One problem settles. Another surfaces immediately.

Jude had a vague memory of the green-smoke figure from the show — but vague was the operative word. Early-arc villains with limited screen time had a way of passing through his recollection like water through a sieve: entering cleanly, exiting just as cleanly, leaving nothing behind. The details of this particular one — name, history, who exactly he'd been supposed to hurt — were gone. What remained was a rough outline.

"Turns into poison gas. Low-level threat. Probably not complicated."

That was the full extent of his file on the man.

I really need to pay more attention when I rewatch things.

He hadn't gotten a clear shot of the face from the footage. The angle was wrong and the camera too shaky. "Three-wheeled vehicle — check Central City Prison's inmate roster. Bald prisoners, anyone who escaped or went missing in the last forty-eight hours."

"Checking." A pause of about four seconds. "Complete. Sixteen new admissions in the past two months, all standard head shave on entry. No escapes. No missing persons flagged in that group."

"What about long-term inmates?"

"Forty-seven with shaved heads. No escapes. No missing persons."

Jude scratched the back of his neck. "Then where did he come from? Could it be a prison uniform replica? Some kind of costume?"

"The back of the garment visible in the footage is an exact match for Central City Prison's standard issue. The front wasn't captured."

"What about nearby surveillance cameras? Is there a route?"

"The gas dispersal and the alley's camera blind spots make it impossible to trace a path of entry or exit. The coverage in that part of the city center isn't complete enough."

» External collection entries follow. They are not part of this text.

Set: 17018861-Table2
Species: Homo sapiens
Database: Harmonizome dataset GeneSigDB Published Gene Signatures
Study: PMID:17018861
Link: http://genesigdb.org/genesigdb/signaturedetail.jsp?signatureId=17018861-Table2
Set type: PubMedID
Association: gene-PubMedID associations by PubMedID of publication reporting gene signature
Measurement: association by data aggregation

Genes (20):
FCN1, WARS1, SCO2, CXCL11, ITGAL, CD36, OLR1, LST1, DNASE1L3, CXCL10, CCL5, CST7, IFITM1, GBP1, PTGS1, TNFSF10, CYBB, CXCL9, STAT1, PEA15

He sat with that for a moment.

No confirmed escape. No traceable route. One bald man in what might be a prison uniform, dissolving into greenish vapor in an alley behind the prison at midnight.

I could set up a city-wide camera network, he thought. Comprehensive coverage, automated flagging—

He caught himself.

"I've been spending too much time thinking like Batman," he said aloud.

"Is that a problem?"

"It might be. Let's go home." He called out twice. "Yomogi. Off the cart."

The cat emerged from the back panel of the food cart with the deliberate unhurried quality of someone who has absolutely not been eating anything and resents the implication. There were crumbs at the corners of his mouth.

"Silly cat."

"Boss, I didn't—hiccup—I didn't eat anything, meow."

"Sure." Jude watched him scramble up to his head. "I'm switching to dumplings tomorrow."

"Meow—!"

"I genuinely cannot tell anymore if the snacks are being sold or consumed. Pack it up."

The docks at night were a different city.

Central City's waterfront district looked fine in daylight — functional, industrious, the kind of area that appears in establishing shots as a sign of civic health. At night, the warehouses and shipping containers created a geography of shadows, the streetlights spaced too far apart, the ground between them slick with runoff from the loading bays. It was the part of the city that the brighter parts preferred not to think about.

A luxury sedan sat in an alley between two warehouse buildings, engine off. Gary, Stagg Industries' head of security — tall, immaculately suited, visibly unhappy about the location — stepped out and walked toward the alley's far end, where a lone figure in black stood facing a phone screen.

"Where are the others?" Gary asked.

Danton Black didn't look up. "One of me is sufficient."

"Mr. Black." The cold in Gary's voice was professional. "Whatever your reasons for not completing today's assignment — I don't need to hear them. The arrangement was clear. I provide the information. You execute the plan. If Stagg left early, that's your failure to account for, not mine."

"Gary." Danton scrolled something on his screen. "Stagg was in the building for less than ten minutes before he left. He hasn't done that at any public event in six years." He still hadn't looked up. "Who besides his head of security could arrange for a pharmaceutical contact to call him at exactly the right moment?"

Gary's jaw tightened.

He'd expected anger. Accusations, maybe. He hadn't expected to be discussed like a mildly interesting problem while the man didn't even make eye contact.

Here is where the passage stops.